MATERIAL FOR THE TASK:

Column: mmc2.xlsx-HX_12h-Gene_Symbol
Caption: Supplementary data 2 DEGs__KEGG_GO_Cluster
Genes (272): A1CF, ADGRF1, ADGRF5, ADGRG7, ADM, AHSG, AKAP5, AKR1D1, ALPK2, ANK2, ANKRD33B, AP1S3, APOLD1, AQP7, ARC, ARL4A, ARMC5, BACH2, BBC3, BCL2L11, BCL2L15, BMAL1, CACNA1G, CARMIL2, CCDC110, CCDC157, CCDC33, CCN1, CCN2, CCNG2, CD101, CD38, CD55, CD96, CDH11, CFAP206, CFAP210, CFAP92, CHAC1, CHML, CNR1, CPM, CREB3L2, CRY2, CXCL2, CYP1A1, CYP27B1, DBR1, DCAF4, DDIT3, DDIT4L, DEPP1, DHRS3, DHRS9, DIDO1, DNAH7, DNAI2, DNAJB9, DNASE1L2, DPP4, DYDC2, EGR1, EGR2, EGR3, EGR4, EHHADH, ELF3, ENTPD1, EPC1, EPC2, EPM2AIP1, ERCC6, ERICH6, ETFBKMT, ETV7, FAM107B, FAM111A, FAM13B, FAM3D, FCRLB, FGF18, FGL2, FICD, FKBPL, FMO3, FOS, FOSB, FOSL1, FOXE1, FOXRED2, GABRA4, GAL3ST4, GALNT15, GATA3, GCC1, GDPD1, GFPT2, GINS3, GLYCTK, GP1BA, GPA33, GPATCH4, GPCPD1, GPR157, GRB7, GREM1, HAS3, HECW1, HMGCS1, HMOX1, HNF4G, HOXB6, HOXC6, HS3ST1, ID1, ID2, ID3, IDO1, IDO2, IER2, IFIT1, IFIT2, IFIT3, IFRD1, IGFBP3, IL1A, IL20RB, ING3, INHBB, ISG15, ISM1, ITGA1, KDR, KLF10, KLF2, KRT6A, KTI12, LCMT2, LCT, LLPH, LRRC66, LURAP1, MAP1A, MAP2K6, MAP3K13, MAP3K8, MCOLN3, METTL1, MFNG, MMP25, MMP7, MNS1, MUC12, MXI1, NAB2, NAIF1, NCF4, NCOA5, NEK10, NEMP2, NETO1, NHLH1, NME5, NOX4, NPC1L1, NR1D1, NR1D2, NR4A3, NUTM1, ODAD3, OLFM2, OPN4, OSGIN1, PATZ1, PCF11, PDE1C, PER1, PER2, PGF, PHLDA1, PHOSPHO1, PLAGL2, PLAUR, PLK3, PLXNA4, PPP1R10, PPP1R27, PPRC1, PRICKLE2, PRR15L, PRSS35, PTCRA, PTPRU, RASGEF1B, RBP2, RDH10, REEP1, RESF1, RMP64, RNASE10, RNF183, RPUSD2, RSAD2, RSRP1, RTN1, RTP4, RUBCNL, SCIN, SCN3B, SEMA6D, SEMA7A, SERPINB2, SERPINE1, SERTAD1, SLC15A1, SLC16A14, SLC16A6, SLC17A2, SLC25A28, SLC38A11, SLC39A10, SLC6A20, SLC7A11, SLC7A8, SMG8, SMKR1, SMPDL3B, SNIP1, SRGAP3, SRSF6, ST3GAL2, STXBP6, SULF1, SYNPO2L, TCEAL7, TCIM, TCP11L2, TEF, TFRC, TIE1, TIPARP, TLR3, TMEM72, TMOD1, TOE1, TREX2, TRIB3, TRIM46, TSC22D1, TSNAXIP1, TXNIP, UCN3, ULBP1, WNT5A, YOD1, ZBTB1, ZBTB24, ZBTB49, ZFAND2A, ZNF112, ZNF18, ZNF263, ZNF395, ZNF470, ZNF471, ZNF518A, ZNF521, ZNF570, ZNF667, ZNF671, ZNF774, ZNF8

Column: mmc2.xlsx-GDS01_3h-Gene_Symbol
Caption: Supplementary data 2 DEGs__KEGG_GO_Cluster
Genes (316): A3GALT2, ABCG4, ADAM19, ADAMTS9, ADGRF1, ADGRF4, AHDC1, AHSG, AKR1D1, ANGPTL4, ANKH, ANKRD31, ANKRD37, APLN, AQP7, ARC, ARHGAP12, ARHGAP33, ARL4A, B3GALT1, BACH2, BANP, BARX2, BAZ2B, BCL6B, BHLHE41, BICD1, BICDL2, BOC, BRSK2, C9, CABLES1, CATSPERE, CAVIN2, CCDC112, CCL22, CCNE2, CDKN1A, CDKN2D, CEACAM1, CEMIP, CEMIP2, CEP57L1, CERKL, CFAP210, CHAC1, CHRNA9, CIITA, CISH, CITED4, CLMN, CORIN, CRB2, CRISPLD2, CRLF1, CSRNP1, CTTNBP2, DAAM1, DEPDC1, DNASE1L2, DRD3, DSG3, EFNA3, EGLN3, EGR1, EGR2, EGR3, EHBP1, ELL2, ENC1, EPHB3, ERRFI1, ETS2, ETV5, EXTL2, F3, FAM111A, FAM131A, FAM237A, FDFT1, FGF18, FGFRL1, FGL2, FOS, FOSB, FOSL1, FOXN1, FOXRED2, FZD2, GAB2, GABRA2, GADD45A, GAL3ST3, GATA3, GBX1, GCNT1, GDF15, GFPT2, GIN1, GJB4, GLI1, GLIS3, GPA33, GPBAR1, GPR4, GPR68, GRHL3, HAL, HBEGF, HCAR2, HERPUD1, HES7, HMMR, HNF1B, HOXB13, HRH1, ID1, ID2, ID4, IDO1, IDO2, IER2, IER3, IFIT2, IGFBP3, IGSF9, INAFM1, INSIG1, INTS6L, IRX3, JAKMIP1, JHY, JUNB, KDM4C, KDR, KIF14, KIF18A, KIF20B, KIF21B, KIRREL1, KLF11, KLF15, KLF9, KRT80, LAMA3, LCA5, LCAT, LCN2, LDLR, LHX6, LIF, LIPG, LMOD1, LPIN1, LRIG1, LRRC32, MACC1, MBNL2, MC3R, MCTP2, MITF, MNS1, MNT, MPP2, MPV17L, MTERF2, MTSS1, MYB, MYBL1, MYCL, MYO9A, MYPN, NAB2, NAV2, NAV3, NEDD9, NEURL1B, NHS, NIM1K, NIPAL4, NOTCH1, NOTCH3, NR1D1, NR1D2, NR4A3, NRARP, NYAP1, NYAP2, OSGIN1, OSMR, OVOL2, P2RY6, PANK1, PCF11, PCK1, PCLO, PCSK1, PDE4D, PDE9A, PDLIM5, PEAK3, PER1, PGF, PHLPP1, PIBF1, PIK3CD, PIM1, PLEKHH3, PLK3, PMEPA1, POU2F1, POU6F1, PPARG, PPFIA3, PPP1R10, PPP1R27, PRDM1, PRICKLE2, PRR15L, PRRG1, PRRX1, PTGIR, PTPRB, RALGDS, RASGEF1B, RB1, RCSD1, REEP1, RIMS3, RNF144B, RNF39, RSRC2, RUBCNL, RUMY1, RUSC2, SAMD10, SAXO6, SCAPER, SCLT1, SCML1, SESN3, SFMBT1, SFPQ, SGCZ, SH2D3C, SH3PXD2A, SHROOM4, SIK1, SLC17A2, SLC1A2, SLC25A33, SLC25A42, SLC25A45, SLC2A1, SLC35E1, SLC39A10, SLC7A11, SMAD7, SMPDL3B, SMTNL2, SOX12, SOX9, SP4, SPRED3, SRGAP2, ST3GAL2, ST8SIA1, STEAP3, STK17B, STOX2, SUCO, SYCP2, SYNPO2L, TAMALIN, TCEAL7, TEDC2, TENT5B, TET1, TFAP4, TFEC, TFRC, TGM2, THAP9, TIMP3, TIPE1, TLR3, TLR6, TMOD1, TNFRSF1B, TNFSF10, TNRC6C, TOX2, TREX2, TRIB1, UNC5CL, UNK, USP2, VCAN, WNT5A, WNT9A, WT1, ZBTB46, ZBTB5, ZBTB7C, ZCCHC12, ZCCHC24, ZFAND4, ZFP36, ZHX2, ZMIZ1, ZNF143, ZNF181, ZNF70, ZNF775, ZNF784, ZNF827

EXERCISE GOAL: The answer should consist of the lines from the first line of the entries through the line with "Column: mmc2.xlsx-GDS01_3h-Gene_Symbol", copied exactly.

ANSWER SECTION:
Column: mmc2.xlsx-HX_12h-Gene_Symbol
Caption: Supplementary data 2 DEGs__KEGG_GO_Cluster
Genes (272): A1CF, ADGRF1, ADGRF5, ADGRG7, ADM, AHSG, AKAP5, AKR1D1, ALPK2, ANK2, ANKRD33B, AP1S3, APOLD1, AQP7, ARC, ARL4A, ARMC5, BACH2, BBC3, BCL2L11, BCL2L15, BMAL1, CACNA1G, CARMIL2, CCDC110, CCDC157, CCDC33, CCN1, CCN2, CCNG2, CD101, CD38, CD55, CD96, CDH11, CFAP206, CFAP210, CFAP92, CHAC1, CHML, CNR1, CPM, CREB3L2, CRY2, CXCL2, CYP1A1, CYP27B1, DBR1, DCAF4, DDIT3, DDIT4L, DEPP1, DHRS3, DHRS9, DIDO1, DNAH7, DNAI2, DNAJB9, DNASE1L2, DPP4, DYDC2, EGR1, EGR2, EGR3, EGR4, EHHADH, ELF3, ENTPD1, EPC1, EPC2, EPM2AIP1, ERCC6, ERICH6, ETFBKMT, ETV7, FAM107B, FAM111A, FAM13B, FAM3D, FCRLB, FGF18, FGL2, FICD, FKBPL, FMO3, FOS, FOSB, FOSL1, FOXE1, FOXRED2, GABRA4, GAL3ST4, GALNT15, GATA3, GCC1, GDPD1, GFPT2, GINS3, GLYCTK, GP1BA, GPA33, GPATCH4, GPCPD1, GPR157, GRB7, GREM1, HAS3, HECW1, HMGCS1, HMOX1, HNF4G, HOXB6, HOXC6, HS3ST1, ID1, ID2, ID3, IDO1, IDO2, IER2, IFIT1, IFIT2, IFIT3, IFRD1, IGFBP3, IL1A, IL20RB, ING3, INHBB, ISG15, ISM1, ITGA1, KDR, KLF10, KLF2, KRT6A, KTI12, LCMT2, LCT, LLPH, LRRC66, LURAP1, MAP1A, MAP2K6, MAP3K13, MAP3K8, MCOLN3, METTL1, MFNG, MMP25, MMP7, MNS1, MUC12, MXI1, NAB2, NAIF1, NCF4, NCOA5, NEK10, NEMP2, NETO1, NHLH1, NME5, NOX4, NPC1L1, NR1D1, NR1D2, NR4A3, NUTM1, ODAD3, OLFM2, OPN4, OSGIN1, PATZ1, PCF11, PDE1C, PER1, PER2, PGF, PHLDA1, PHOSPHO1, PLAGL2, PLAUR, PLK3, PLXNA4, PPP1R10, PPP1R27, PPRC1, PRICKLE2, PRR15L, PRSS35, PTCRA, PTPRU, RASGEF1B, RBP2, RDH10, REEP1, RESF1, RMP64, RNASE10, RNF183, RPUSD2, RSAD2, RSRP1, RTN1, RTP4, RUBCNL, SCIN, SCN3B, SEMA6D, SEMA7A, SERPINB2, SERPINE1, SERTAD1, SLC15A1, SLC16A14, SLC16A6, SLC17A2, SLC25A28, SLC38A11, SLC39A10, SLC6A20, SLC7A11, SLC7A8, SMG8, SMKR1, SMPDL3B, SNIP1, SRGAP3, SRSF6, ST3GAL2, STXBP6, SULF1, SYNPO2L, TCEAL7, TCIM, TCP11L2, TEF, TFRC, TIE1, TIPARP, TLR3, TMEM72, TMOD1, TOE1, TREX2, TRIB3, TRIM46, TSC22D1, TSNAXIP1, TXNIP, UCN3, ULBP1, WNT5A, YOD1, ZBTB1, ZBTB24, ZBTB49, ZFAND2A, ZNF112, ZNF18, ZNF263, ZNF395, ZNF470, ZNF471, ZNF518A, ZNF521, ZNF570, ZNF667, ZNF671, ZNF774, ZNF8

Column: mmc2.xlsx-GDS01_3h-Gene_Symbol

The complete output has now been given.